We suppose such outcomes are bound to happen on a show about ex-cons and their troubled relationships, but it still pains us to report that several Love After Lockup stars have gone back to prison in recent years.
But before we get into the full list of cast members who have been arrested, we have the sad duty to report that a pair of fan favorites are no longer with us:
First, Tracie Wagaman passed away following a lifelong battle against addiction.
Shortly thereafter, LAL Season 1 star Alla Subbotina lost her life to an overdose.
Alla Subbotina appears on WeTV’s Love After Lockup. (WeTV)
Perhaps it was inevitable that a show focusing on some of the most troubled and marginalized members of American society would feature so many tragic outcomes.
There’s an argument to be made about whether the fame and influx of cash that comes from reality TV money is a good or bad thing in the lives of these extremely vulnerable men and women.
And obviously the answer to that question depends largely on the individual parolee and their situation.
It’s worth noting, however, that there’s a remarkably low recidivism rate among the Love After Lockup cast.
In fact, the list of cast members who have wound up back behind bars is surprisingly short.
An advertisement for the WeTV series Love After Lockup. (WeTV)
Which Love After Lockup Stars Have Gone Back to Prison?
Tony Wood
First on the list is Tony Wood, who is likely one of the least sympathetic figures in the show’s history.
He repeatedly exploited and cheated on Angela, whose willingness to forgive and trust her pathologically disloyal partner earned a good deal of criticism from fans.
As you may recall, Tony’s first — and, remarkably, only! — post-prison arrest was documented on the show.
He was picked up for breaking his parole during his time on LAL, but somehow, he hasn’t been arrested since!
Tony and Angela appear on an episode of the WeTV series Love After Lockup. (WeTV)
Of course, Angela says he later skipped town with her car and $4,000 in cash, and if he continues to engage in that sort of behavior, he may not be a free man for much longer.
Lizzie Kommes
Next is Lizzie Kommes, who was open about exploiting Scott and other men that she “met” behind bars.
But Lizzie eventually decided to leave her army of sugar daddies behind, and she landed a stable factory job shortly thereafter.
Fans were overjoyed when Kommes revealed that she had managed to beat the substance abuse issues that had caused the majority of her legal woes.
Unfortunately, that period of stability didn’t last very long.
Though she’s not in jail at the moment, Lizzie was arrested several more times as a result of a tumultuous relationship.
Lizzie and Scott appear on an episode of the WeTV series Love After Lockup. (WeTV)
She also admitted that she had lied to fans about getting sober.
Here’s hoping she can get back on the right path soon.
Other than Alla, who was unfortunately arrested numerous times as a result of her fatal battle with substance abuse, the rest of the Season 1 cast have all managed to stay out of jail!
So congratulations are in order for Garrett Tanner, Lamar Jackson (the Los Angeles resident, not the Baltimore Ravens quarterback), and Dominic Dalla Nora, who is still married to wife Mary.
In fact, the Noras recently announced that Mary is pregnant with the couple’s second child!
Michael Simmons
Somehow, despite all the time he devoted to impregnating every woman east of the Mississippi, Michael was also able to find a place in his busy for his greatest love — petty crime.
Michael Simmons appears on an episode of the WeTV series Love After Lockup. (WeTV)
Simmons was arrested for felony drug possession in 2018, and as Starcasm notes, that brush with the law was side-stepped by producers, even though it happened while he was filming the show.
Simmons was later picked up in Florida for felony child neglect.
He was arrested again in Miami in 2023 for a felony count of battery of a police officer and a felony count of resisting an officer but was allowed to enter a “deferred prosecution” program that essentially amounts to probation.
So, against all odds, Simmons is currently a free man!

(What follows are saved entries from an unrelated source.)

Fatty Acid Metabolism in Succinimonas amylolytica DSM 2873
Subsystem of EMBL GEMs Succinimonas amylolytica DSM 2873, a genome-scale metabolic model of Succinimonas amylolytica DSM 2873. It holds 4 reactions.
The model file names no subsystems; reactions are grouped by the subsystem or pathway that their identifiers have in BiGG, VMH, KEGG or MetaCyc.

reaction | equation | compartment | EC | gene rule | PMID
FAO10 | ATP + 9 Coenzyme A + 7 Flavin adenine dinucleotide oxidized + 8 H2O + 8 Nicotinamide adenine dinucleotide + Octadecenoate (n-C18:1) -> 9 Acetyl-CoA + AMP + 7 Flavin adenine dinucleotide reduced + 8 H+ + 8 Nicotinamide adenine dinucleotide - reduced + Diphosphate | cytosol | - | - | -
PLIPA1E160 | H2O + Phosphatidylethanolamine (dihexadecanoyl, n-C16:0) -> 2-Acyl-sn-glycero-3-phosphoethanolamine (n-C16:0) + H+ + Hexadecanoate (n-C16:0) | cytosol | 3.1.1.32 | - | -
PLIPA1E180 | H2O + Phosphatidylethanolamine (dioctadecanoyl, n-C18:0) -> 2-Acyl-sn-glycero-3-phosphoethanolamine (n-C18:0) + H+ + Octadecanoate (n-C18:0) | cytosol | 3.1.1.32 | - | -
FAO3: Fatty acid oxidation (octadecanoate) | ATP + 9 Coenzyme A + 8 Flavin adenine dinucleotide oxidized + 8 H2O + 8 Nicotinamide adenine dinucleotide + Octadecanoate (n-C18:0) -> 9 Acetyl-CoA + AMP + 8 Flavin adenine dinucleotide reduced + 8 H+ + 8 Nicotinamide adenine dinucleotide - reduced + Diphosphate | cytosol | - | - | -
MapMan bin: Redox homeostasis > singlet oxygen-induced signalling > EXECUTER-cleavage protease (FtsH2)
Species: Marchantia polymorpha
Database: MapMan bin assignment (MapMan store resource 538)
Identifier: 10.8.2
Parent terms: is a Redox homeostasis > singlet oxygen-induced signalling

Genes assigned to this bin (1):
- mapoly0169s0024
pentose phosphate pathway

Organism: Cannabis sativa Purple Kush
Source: Csativa_pkCyc enzyme list, placed on PMN pathways by enzyme name (computationally predicted pathway/genome database)

Reactions in order:
[pentose phosphate pathway (oxidative branch) I]
1. D-glucopyranose 6-phosphate + NADP+ => 6-phospho D-glucono-1,5-lactone + NADPH + H+ (EC 1.1.1.49; GLU6PDEHYDROG-RXN)
   enzyme: NADP+-dependent glucose-6-phosphate dehydrogenase, encoded by PK09268.1, PK28880.1, PK00314.1
2. 6-phospho D-glucono-1,5-lactone + H2O => H+ + D-gluconate 6-phosphate (EC 3.1.1.31; 6PGLUCONOLACT-RXN)
   enzyme: 6-phosphogluconolactonase, encoded by PK23655.1, PK25337.1, PK01096.1
3. D-gluconate 6-phosphate + NADP+ => D-ribulose 5-phosphate + CO2 + NADPH (EC 1.1.1.44; RXN-9952)
   enzyme: 6-phosphogluconate dehydrogenase, decarboxylating, encoded by PK18292.1, PK18308.1, PK11579.1, PK12184.1, PK03256.1, PK09259.1, PK03381.1, PK00257.1, PK23592.1
[pentose phosphate pathway (non-oxidative branch)]
4. D-ribulose 5-phosphate <=> D-xylulose 5-phosphate (EC 5.1.3.1; RIBULP3EPIM-RXN)
   enzyme: ribulose-phosphate 3-epimerase, encoded by PK14877.1, PK19397.1
5. D-ribulose 5-phosphate <=> D-ribose 5-phosphate (EC 5.3.1.6; RIB5PISOM-RXN)
   enzyme: ribose-5-phosphate isomerase, encoded by PK02925.1, PK07536.1, PK10404.1, PK06929.1
6. D-ribose 5-phosphate + D-xylulose 5-phosphate <=> D-sedoheptulose 7-phosphate + D-glyceraldehyde 3-phosphate (EC 2.2.1.1; 1TRANSKETO-RXN)
   enzyme: transketolase, encoded by PK08374.1, PK16829.1, PK27726.1
   follows step 4
7. D-sedoheptulose 7-phosphate + D-glyceraldehyde 3-phosphate <=> β-D-fructofuranose 6-phosphate + D-erythrose 4-phosphate (EC 2.2.1.2; TRANSALDOL-RXN)
   enzyme: transaldolase, encoded by PK06561.1, PK05108.1, PK08374.1, PK11878.1, PK14966.1
8. D-erythrose 4-phosphate + D-xylulose 5-phosphate <=> β-D-fructofuranose 6-phosphate + D-glyceraldehyde 3-phosphate (EC 2.2.1.1; 2TRANSKETO-RXN)
   enzyme: transketolase, encoded by PK08374.1, PK16829.1, PK27726.1

Genes (28): PK09268.1, PK28880.1, PK00314.1, PK23655.1, PK25337.1, PK01096.1, PK18292.1, PK18308.1, PK11579.1, PK12184.1, PK03256.1, PK09259.1, PK03381.1, PK00257.1, PK23592.1, PK14877.1, PK19397.1, PK02925.1, PK07536.1, PK10404.1, PK06929.1, PK08374.1, PK16829.1, PK27726.1, PK06561.1, PK05108.1, PK11878.1, PK14966.1

Identifier: PENTOSE-P-PWY
Synonyms: pentose shunt; hexose monophosphate shunt; phosphogluconate pathway; superpathway of oxidative and non-oxidative branches of pentose phosphate pathway
Pathway class: Pentose Phosphate Pathways
Sub-pathways: pentose phosphate pathway (non-oxidative branch); pentose phosphate pathway (oxidative branch) I
Evidence in the reference record: computational

Summary (from the reference record of this pathway):
General Information: The pentose phosphate pathway is an alternative way of oxidizing glucose. This oxidation is coupled with NADPH synthesis. The pathway has two primary reaction sequences: the pentose phosphate pathway (oxidative branch) I and the pentose phosphate pathway (non-oxidative branch). In the former, β-D-glucose 6-phosphate is oxidized to D-ribulose 5-phosphate; this step is the source of reducing equivalents for biosynthesis reactions in the shape of NADPH. The subsequent non-oxidative portion represents a series of transaldolase and transketolase reactions, in which D-ribulose 5-phosphate is converted into β-D-fructofuranose 6-phosphate and D-glyceraldehyde 3-phosphate. As a result this pathway is a source of reducing power and is also important for the conversion of hexoses to pentoses. This pathway is usually understood to be cytosolic. However, it was shown in spinach that the complete set of pentose phosphate pathway enzymes could be found in the chloroplasts of leaf cells, whereas only enzymes covering the first two steps of the pathway could be found in the cytosol [PMID 12228497].
Organism: Alterirhizorhabdus solaris. Proteins placed by automatic annotation (unreviewed entries).

Sub-pathway: 2-hydroxy-3-oxosuccinate from L-tartrate
Step 1 of 1: tartrate dehydrogenase (EC 1.1.1.93); D-malate dehydrogenase (decarboxylating) (EC 1.1.1.83); tartrate decarboxylase (EC 4.1.1.73). Genes: FOY91_19310 (A0A558QTB5)
  (2R,3S)-tartrate + NAD(+) = 2-hydroxy-3-oxosuccinate + NADH + H(+) [RHEA:16457]
  (R)-malate + NAD(+) = pyruvate + CO2 + NADH [RHEA:18365]
  (2R,3R)-tartrate + NAD(+) = 2-hydroxy-3-oxosuccinate + NADH + H(+) [RHEA:15209]
  tartrate + NAD(+) = 2-hydroxy-3-oxosuccinate + NADH + H(+) [RHEA:18853]
  (2R,3R)-tartrate + H(+) = (R)-glycerate + CO2 [RHEA:13317]

Pathway: tartrate degradation (carbohydrate acid metabolism) in Alterirhizorhabdus solaris.
One subsystem of AGORA2 Acaryochloris marina MBIC11017, a genome-scale metabolic model of Acaryochloris marina MBIC11017, version 2.01: 12 reactions and 11 genes.

- D-ribulose 5-phosphate(2-) -> 3,4-dihydroxy-2-butanone 4-phosphate + Formate + H+ in the cytosol. 3,4-Dihydroxy-2-butanone-4-phosphate synthase (EC 4.1.99.12), encoded by Acaryochloris_marina_MBIC11017__.RAST.CDS.585 and (Acaryochloris_marina_MBIC11017__.RAST.CDS.3717 or Acaryochloris_marina_MBIC11017__.RAST.CDS.585). MetaNetX MNXR26412.
- 4-(1-D-Ribitylamino)-5-aminouracil + 3,4-dihydroxy-2-butanone 4-phosphate -> 6,7-Dimethyl-8-(1-D-ribityl)lumazine + 2 H2O + phosphate in the cytosol. riboflavin synthase (EC 2.5.1.9), encoded by Acaryochloris_marina_MBIC11017__.RAST.CDS.986. MetaNetX MNXR82301.
- 2 6,7-Dimethyl-8-(1-D-ribityl)lumazine -> 4-(1-D-Ribitylamino)-5-aminouracil + Riboflavin in the cytosol. riboflavin synthase (EC 2.5.1.9), encoded by Acaryochloris_marina_MBIC11017__.RAST.CDS.1958. MetaNetX MNXR84099.
- ATP + Riboflavin -> ADP + FMN + H+ in the cytosol. Riboflavin Kinase (EC 2.7.1.26), encoded by Acaryochloris_marina_MBIC11017__.RAST.CDS.2651 and Acaryochloris_marina_MBIC11017__.RAST.CDS.2651. KEGG R00549; MetaNetX MNXR103429.
- ATP + FMN + H+ -> FAD + Diphosphate in the cytosol. FMN Adenylyltransferase (EC 2.7.7.2), encoded by Acaryochloris_marina_MBIC11017__.RAST.CDS.2651 and Acaryochloris_marina_MBIC11017__.RAST.CDS.2651. Rhea 17240; KEGG R00161; MetaNetX MNXR95501.
- FMN + H+ + NADH -> Reduced FMN + NAD+ in the cytosol. FMN reductase (EC 1.5.1.29), encoded by Acaryochloris_marina_MBIC11017__.RAST.CDS.776. MetaNetX MNXR69003.
- 4 Fe2+ + 4 H+ + O2 -> 4 Fe3+ + 2 H2O in the cytosol. Ferroxidase (EC 1.16.3.1), encoded by Acaryochloris_marina_MBIC11017__.RAST.CDS.5210 or Acaryochloris_marina_MBIC11017__.RAST.CDS.6135. MetaNetX MNXR2250.
- GTP + 3 H2O -> 2,5-Diamino-6-hydroxy-4-(5-phosphoribosylamino)-pyrimidine + Formate + 2 H+ + Diphosphate in the cytosol. GTP cyclohydrolase II (EC 3.5.4.25), encoded by Acaryochloris_marina_MBIC11017__.RAST.CDS.3717 or Acaryochloris_marina_MBIC11017__.RAST.CDS.585. MetaNetX MNXR2835.
- 2,5-Diamino-6-hydroxy-4-(5-phosphoribosylamino)-pyrimidine + H2O + H+ -> 5-Amino-6-(5-phosphoribosylamino)uracil + Ammonium in the cytosol. diaminohydroxyphosphoribosylaminopyrimidine deaminase (EC 3.5.4.26), encoded by (Acaryochloris_marina_MBIC11017__.RAST.CDS.3856 or Acaryochloris_marina_MBIC11017__.RAST.CDS.1905) and Acaryochloris_marina_MBIC11017__.RAST.CDS.3856. MetaNetX MNXR82287.
- 5-Amino-6-(5-phosphoribosylamino)uracil + H+ + NADPH -> 5-Amino-6-(5-phosphoribitylamino)uracil + NADP+ in the cytosol. 5-amino-6-(5-phosphoribosylamino)uracil reductase (EC 1.1.1.193), encoded by Acaryochloris_marina_MBIC11017__.RAST.CDS.1905 or Acaryochloris_marina_MBIC11017__.RAST.CDS.3856. MetaNetX MNXR745.
- 5-Amino-6-(5-phosphoribitylamino)uracil + H2O -> 4-(1-D-Ribitylamino)-5-aminouracil + phosphate in the cytosol. pyrimidine phosphatase (EC 3.1.3.-), no gene assigned. MetaNetX MNXR4352.
- ATP + GTP -> AMP + Guanosine 3-diphosphate 5-triphosphate + H+ in the cytosol. GTP diphosphokinase (EC 2.7.6.5), encoded by Acaryochloris_marina_MBIC11017__.RAST.CDS.2508. MetaNetX MNXR69192.

Subsystem: Vitamin B2 metabolism
Organism: Streptomyces globosus. Proteins placed by automatic annotation (unreviewed entries).

Sub-pathway: (S)-tetrahydrodipicolinate from L-aspartate
Step 1 of 4: aspartate kinase (EC 2.7.2.4). Genes: C0216_01375 (A0A344TUF0)
  L-aspartate + ATP = 4-phospho-L-aspartate + ADP [RHEA:23776]
Step 2 of 4: aspartate-semialdehyde dehydrogenase (EC 1.2.1.11). Genes: asd (C0216_25800, A0A344U698)
  L-aspartate 4-semialdehyde + phosphate + NADP(+) = 4-phospho-L-aspartate + NADPH + H(+) [RHEA:24284]
Step 3 of 4: 4-hydroxy-tetrahydrodipicolinate synthase (EC 4.3.3.7). Genes: dapA (C0216_07235, A0A344TXA5)
  L-aspartate 4-semialdehyde + pyruvate = (2S,4S)-4-hydroxy-2,3,4,5-tetrahydrodipicolinate + H2O + H(+) [RHEA:34171]
Step 4 of 4: 4-hydroxy-tetrahydrodipicolinate reductase (EC 1.17.1.8). Genes: dapB (C0216_07210, A0A344TXA0)
  (S)-2,3,4,5-tetrahydrodipicolinate + NADP(+) + H2O = (2S,4S)-4-hydroxy-2,3,4,5-tetrahydrodipicolinate + NADPH + H(+) [RHEA:35331]
  (S)-2,3,4,5-tetrahydrodipicolinate + NAD(+) + H2O = (2S,4S)-4-hydroxy-2,3,4,5-tetrahydrodipicolinate + NADH + H(+) [RHEA:35323]

Sub-pathway: LL-2,6-diaminopimelate from (S)-tetrahydrodipicolinate (succinylase route)
Step 1 of 3: 2,3,4,5-tetrahydropyridine-2,6-dicarboxylate N-succinyltransferase (EC 2.3.1.117). Genes: dapD (C0216_22645, A0A344U4Q9)
  (S)-2,3,4,5-tetrahydrodipicolinate + succinyl-CoA + H2O = (S)-2-succinylamino-6-oxoheptanedioate + CoA [RHEA:17325]

Sub-pathway: DL-2,6-diaminopimelate from LL-2,6-diaminopimelate
Step 1 of 1: diaminopimelate epimerase (EC 5.1.1.7). Genes: dapF (C0216_07455, A0A344TXE2)
  (2S,6S)-2,6-diaminopimelate = meso-2,6-diaminopimelate [RHEA:15393]

Sub-pathway: L-lysine from DL-2,6-diaminopimelate
Step 1 of 1: diaminopimelate decarboxylase (EC 4.1.1.20). Genes: lysA (C0216_05590, A0A344TWH3), lysA (C0216_12865, A0A344U005)
  meso-2,6-diaminopimelate + H(+) = L-lysine + CO2 [RHEA:15101]

Pathway: L-lysine biosynthesis via DAP pathway (amino-acid biosynthesis) in Streptomyces globosus.
L-lysine biosynthesis via DAP pathway in Thermoplasma volcanium GSS1

Class: Amino-acid biosynthesis. Proteins placed by automatic annotation (unreviewed entries).

Sub-pathway: L-lysine from DL-2,6-diaminopimelate
Step 1 of 1: diaminopimelate decarboxylase (EC 4.1.1.20). Genes: lysA (TVG0827631, Q97AJ0)
  meso-2,6-diaminopimelate + H(+) = L-lysine + CO2 [RHEA:15101]
Organism: Brumimicrobium glaciale. Proteins placed by automatic annotation (unreviewed entries).

Sub-pathway: (S)-tetrahydrodipicolinate from L-aspartate
Step 1 of 4: aspartate kinase (EC 2.7.2.4). Genes: ERX46_13920 (A0A4Q4KGY9)
  L-aspartate + ATP = 4-phospho-L-aspartate + ADP [RHEA:23776]
Step 2 of 4: aspartate-semialdehyde dehydrogenase (EC 1.2.1.11). Genes: asd (ERX46_00290, A0A4Q4KTN2)
  L-aspartate 4-semialdehyde + phosphate + NADP(+) = 4-phospho-L-aspartate + NADPH + H(+) [RHEA:24284]
Step 3 of 4: 4-hydroxy-tetrahydrodipicolinate synthase (EC 4.3.3.7). Genes: dapA (ERX46_17055, A0A4Q4KGG0)
  L-aspartate 4-semialdehyde + pyruvate = (2S,4S)-4-hydroxy-2,3,4,5-tetrahydrodipicolinate + H2O + H(+) [RHEA:34171]
Step 4 of 4: 4-hydroxy-tetrahydrodipicolinate reductase (EC 1.17.1.8). Genes: dapB (ERX46_10870, A0A4Q4KJQ3)
  (S)-2,3,4,5-tetrahydrodipicolinate + NAD(+) + H2O = (2S,4S)-4-hydroxy-2,3,4,5-tetrahydrodipicolinate + NADH + H(+) [RHEA:35323]
  (S)-2,3,4,5-tetrahydrodipicolinate + NADP(+) + H2O = (2S,4S)-4-hydroxy-2,3,4,5-tetrahydrodipicolinate + NADPH + H(+) [RHEA:35331]

Sub-pathway: DL-2,6-diaminopimelate from LL-2,6-diaminopimelate
Step 1 of 1: diaminopimelate epimerase (EC 5.1.1.7). Genes: dapF (ERX46_17170, A0A4Q4KCS6)
  (2S,6S)-2,6-diaminopimelate = meso-2,6-diaminopimelate [RHEA:15393]

Pathway: L-lysine biosynthesis via DAP pathway (amino-acid biosynthesis) in Brumimicrobium glaciale.
L-lysine biosynthesis via DAP pathway in Pontiella sulfatireligans

Class: Amino-acid biosynthesis. Proteins placed by automatic annotation (unreviewed entries).

Sub-pathway: (S)-tetrahydrodipicolinate from L-aspartate
Step 1 of 4: aspartate kinase (EC 2.7.2.4). Genes: yclM (SCARR_03271, A0A6C2ULR3)
  L-aspartate + ATP = 4-phospho-L-aspartate + ADP [RHEA:23776]
Step 2 of 4: aspartate-semialdehyde dehydrogenase (EC 1.2.1.11). Genes: asd_1 (SCARR_02691, A0A6C2UNK2)
  L-aspartate 4-semialdehyde + phosphate + NADP(+) = 4-phospho-L-aspartate + NADPH + H(+) [RHEA:24284]
Step 3 of 4: 4-hydroxy-tetrahydrodipicolinate synthase (EC 4.3.3.7). Genes: dapA_1 (SCARR_02088, A0A6C2UIT6)
  L-aspartate 4-semialdehyde + pyruvate = (2S,4S)-4-hydroxy-2,3,4,5-tetrahydrodipicolinate + H2O + H(+) [RHEA:34171]
Step 4 of 4: 4-hydroxy-tetrahydrodipicolinate reductase (EC 1.17.1.8). Genes: dapB (SCARR_02087, A0A6C2UKT5)
  (S)-2,3,4,5-tetrahydrodipicolinate + NAD(+) + H2O = (2S,4S)-4-hydroxy-2,3,4,5-tetrahydrodipicolinate + NADH + H(+) [RHEA:35323]
  (S)-2,3,4,5-tetrahydrodipicolinate + NADP(+) + H2O = (2S,4S)-4-hydroxy-2,3,4,5-tetrahydrodipicolinate + NADPH + H(+) [RHEA:35331]

Sub-pathway: DL-2,6-diaminopimelate from LL-2,6-diaminopimelate
Step 1 of 1: diaminopimelate epimerase (EC 5.1.1.7). Genes: dapF (SCARR_05199, A0A6C2UW83)
  (2S,6S)-2,6-diaminopimelate = meso-2,6-diaminopimelate [RHEA:15393]
L-lysine biosynthesis via DAP pathway in Parablautia intestinalis

Class: Amino-acid biosynthesis. Proteins placed by automatic annotation (unreviewed entries).

Sub-pathway: (S)-tetrahydrodipicolinate from L-aspartate
Step 1 of 4: aspartate kinase (EC 2.7.2.4). Genes: D7V94_09590 (A0A3A9AVH7)
  L-aspartate + ATP = 4-phospho-L-aspartate + ADP [RHEA:23776]
Step 3 of 4: 4-hydroxy-tetrahydrodipicolinate synthase (EC 4.3.3.7). Genes: dapA (D7V94_17580, A0A3A9AE80)
  L-aspartate 4-semialdehyde + pyruvate = (2S,4S)-4-hydroxy-2,3,4,5-tetrahydrodipicolinate + H2O + H(+) [RHEA:34171]
Step 4 of 4: 4-hydroxy-tetrahydrodipicolinate reductase (EC 1.17.1.8). Genes: dapB (D7V94_17575, A0A3A9ADV1)
  (S)-2,3,4,5-tetrahydrodipicolinate + NAD(+) + H2O = (2S,4S)-4-hydroxy-2,3,4,5-tetrahydrodipicolinate + NADH + H(+) [RHEA:35323]
  (S)-2,3,4,5-tetrahydrodipicolinate + NADP(+) + H2O = (2S,4S)-4-hydroxy-2,3,4,5-tetrahydrodipicolinate + NADPH + H(+) [RHEA:35331]

Sub-pathway: LL-2,6-diaminopimelate from (S)-tetrahydrodipicolinate (aminotransferase route)
Step 1 of 1: LL-diaminopimelate aminotransferase (EC 2.6.1.83). Genes: dapL (D7V94_06280, A0A3A9AXJ7)
  (2S,6S)-2,6-diaminopimelate + 2-oxoglutarate = (S)-2,3,4,5-tetrahydrodipicolinate + L-glutamate + H2O + H(+) [RHEA:23988]

Sub-pathway: DL-2,6-diaminopimelate from LL-2,6-diaminopimelate
Step 1 of 1: diaminopimelate epimerase (EC 5.1.1.7). Genes: dapF (D7V94_06285, A0A3A9AM17)
  (2S,6S)-2,6-diaminopimelate = meso-2,6-diaminopimelate [RHEA:15393]
L-lysine biosynthesis via DAP pathway in Brevibacillus parabrevis

Class: Amino-acid biosynthesis. Proteins placed by automatic annotation (unreviewed entries).

Sub-pathway: (S)-tetrahydrodipicolinate from L-aspartate
Step 1 of 4: aspartate kinase (EC 2.7.2.4). Genes: dapG (BPA01_04690, A0A4Y3PI54), yclM (BPA01_22190, A0A4Y3PNF9), lysC (BPA01_31460, A0A4Y3PNK8)
  L-aspartate + ATP = 4-phospho-L-aspartate + ADP [RHEA:23776]
Step 2 of 4: aspartate-semialdehyde dehydrogenase (EC 1.2.1.11). Genes: asd (BPA01_04700, A0A4Y3P8V2)
  L-aspartate 4-semialdehyde + phosphate + NADP(+) = 4-phospho-L-aspartate + NADPH + H(+) [RHEA:24284]
Step 3 of 4: 4-hydroxy-tetrahydrodipicolinate synthase (EC 4.3.3.7). Genes: dapA_1 (BPA01_04680, A0A4Y3PI49)
  L-aspartate 4-semialdehyde + pyruvate = (2S,4S)-4-hydroxy-2,3,4,5-tetrahydrodipicolinate + H2O + H(+) [RHEA:34171]
Step 4 of 4: 4-hydroxy-tetrahydrodipicolinate reductase (EC 1.17.1.8). Genes: dapB (BPA01_23310, A0A4Y3PQX7)
  (S)-2,3,4,5-tetrahydrodipicolinate + NAD(+) + H2O = (2S,4S)-4-hydroxy-2,3,4,5-tetrahydrodipicolinate + NADH + H(+) [RHEA:35323]
  (S)-2,3,4,5-tetrahydrodipicolinate + NADP(+) + H2O = (2S,4S)-4-hydroxy-2,3,4,5-tetrahydrodipicolinate + NADPH + H(+) [RHEA:35331]

Sub-pathway: LL-2,6-diaminopimelate from (S)-tetrahydrodipicolinate (acetylase route)
Step 1 of 3: tetrahydrodipicolinate N-acetyltransferase (EC 2.3.1.89). Genes: dapH (BPA01_27210, A0A4Y3PS23)
  (S)-2,3,4,5-tetrahydrodipicolinate + acetyl-CoA + H2O = L-2-acetamido-6-oxoheptanedioate + CoA [RHEA:13085]
Step 3 of 3: N-acetyldiaminopimelate deacetylase (EC 3.5.1.47). Genes: BPA01_27190 (A0A4Y3PPU4)
  N-acetyl-(2S,6S)-2,6-diaminopimelate + H2O = (2S,6S)-2,6-diaminopimelate + acetate [RHEA:20405]

Sub-pathway: LL-2,6-diaminopimelate from (S)-tetrahydrodipicolinate (succinylase route)
Step 3 of 3: succinyl-diaminopimelate desuccinylase (EC 3.5.1.18). Genes: BPA01_24740 (A0A4Y3PHH4), BPA01_36970 (A0A4Y3PLD3), BPA01_24310 (A0A4Y3PR90)
  N-succinyl-(2S,6S)-2,6-diaminopimelate + H2O = (2S,6S)-2,6-diaminopimelate + succinate [RHEA:22608]

Sub-pathway: DL-2,6-diaminopimelate from LL-2,6-diaminopimelate
Step 1 of 1: diaminopimelate epimerase (EC 5.1.1.7). Genes: dapF (BPA01_25820, A0A4Y3PEV7)
  (2S,6S)-2,6-diaminopimelate = meso-2,6-diaminopimelate [RHEA:15393]

Sub-pathway: L-lysine from DL-2,6-diaminopimelate
Step 1 of 1: diaminopimelate decarboxylase (EC 4.1.1.20). Genes: lysA (BPA01_22350, A0A4Y3PIN8)
  meso-2,6-diaminopimelate + H(+) = L-lysine + CO2 [RHEA:15101]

Progress!
Clint Brady
Clint — whose divorce from Trace Wagaman was finalized just weeks before her death — wasn’t even one of the convicts on the show, but he’s still got quite a rap sheet.
He’s been picked up for DWI several times, including one incident in which he crashed into a bunch of storage units and a freakin’ boat while hauling a trailer of Little Debby snack cakes!
Clint and Tracie appear on an episode of Love After Lockup. (WeTV)
Brady has been arrested several times since he began appearing on the show, but most of them were marijuana busts that did not result in any jail time.
Matt Frasier
And now we come to the man who has managed to rack up more arrests than anyone else in the illustrious history of Love After Lockup!
Matt Frasier’s relationship with the eternally optimistic Caitlin didn’t last very long, and she probably wasn’t surprised to learn that her ex is currently serving 37 years behind bars on a number of charges, several of which are related to violent crime.
Frasier was recently arrested following a home invasion in which he pointed a gun at a mother and son while his partners ransacked the place.
We don’t think he’ll be appearing on future seasons anytime soon.
Matt Frasier appears on an episode of the WeTV reality show Love After Lockup. (WeTV)
So yeah, the Season 2 cast has seen some dark times, but it’s also the season that brought us the show’s greatest success story:
Brittany and Marcelino have welcomed two children together, and they currently reside in a $425,000 2,791 square-foot house near Las Vegas!
That fairy tale ending is particularly impressive given Brittany’s horrific childhood and early adulthood!
We look forward to seeing more of these two on future seasons of Life After Lockup!
Brittany and Marcelino Santiago appear on an episode of the WeTV reality show Love After Lockup. (WeTV)
Lindsey Downs
The downfall of Lindsey Downs won’t come as a surprise to viewers, as she started spiraling pretty much as soon as she got out to prison.
Lindsey was arrested after trashing boyfriend Scott’s place, and the next time the show offered an update, she was back behind bars.
She was later released, and in a twist that no one saw coming, Lindsey began dating fellow Lockup alum Daonte Sierra.
She then found herself in a love triangle with Sierra and a longtime friend named Blaine Bailey.
Lindsay Downs appears on an episode of Love After Lockup. (WeTV)
Between that messy situation and Lindsey’s plan to reach out to her former drug contacts to raise money for lawyer fees, it seemed that she wouldn’t be on the outside for very long.
But amazingly, she’s currently a free woman, and she offered an exciting update on her Instagram page in December of 2023.
“When I was in prison, the only thing that wasn’t taken from me was my education,” she wrote.
“I vowed to go back to Ole Miss and finish my degree when I came home, and I am finally seeing the light at the end of the tunnel!” Lindsey continued.
“I’m happy and excited for my last year at Ole Miss as an undergrad!”
Lindsey Downs starred on the WeTV reality show Love After Lockup. (WeTV)
Dylan Smith
Dylan Smith is another LAL star whom viewers were rooting for.
After getting mixed up selling drugs at a young age, Smith served several years in federal prison.
During that time, he made the acquaintance of Heather Gillespie, but the relationship imploded within days of Dylan’s release.
He was arrested in 2021 for a probation violation but released shortly thereafter.
Dylan Smith and Heather Gillespie appear on an episode of the WeTV series Love After Lockup. (WeTV)
More recently, Smith was hauled in on the very first day of 2024, this time on domestic assault charges.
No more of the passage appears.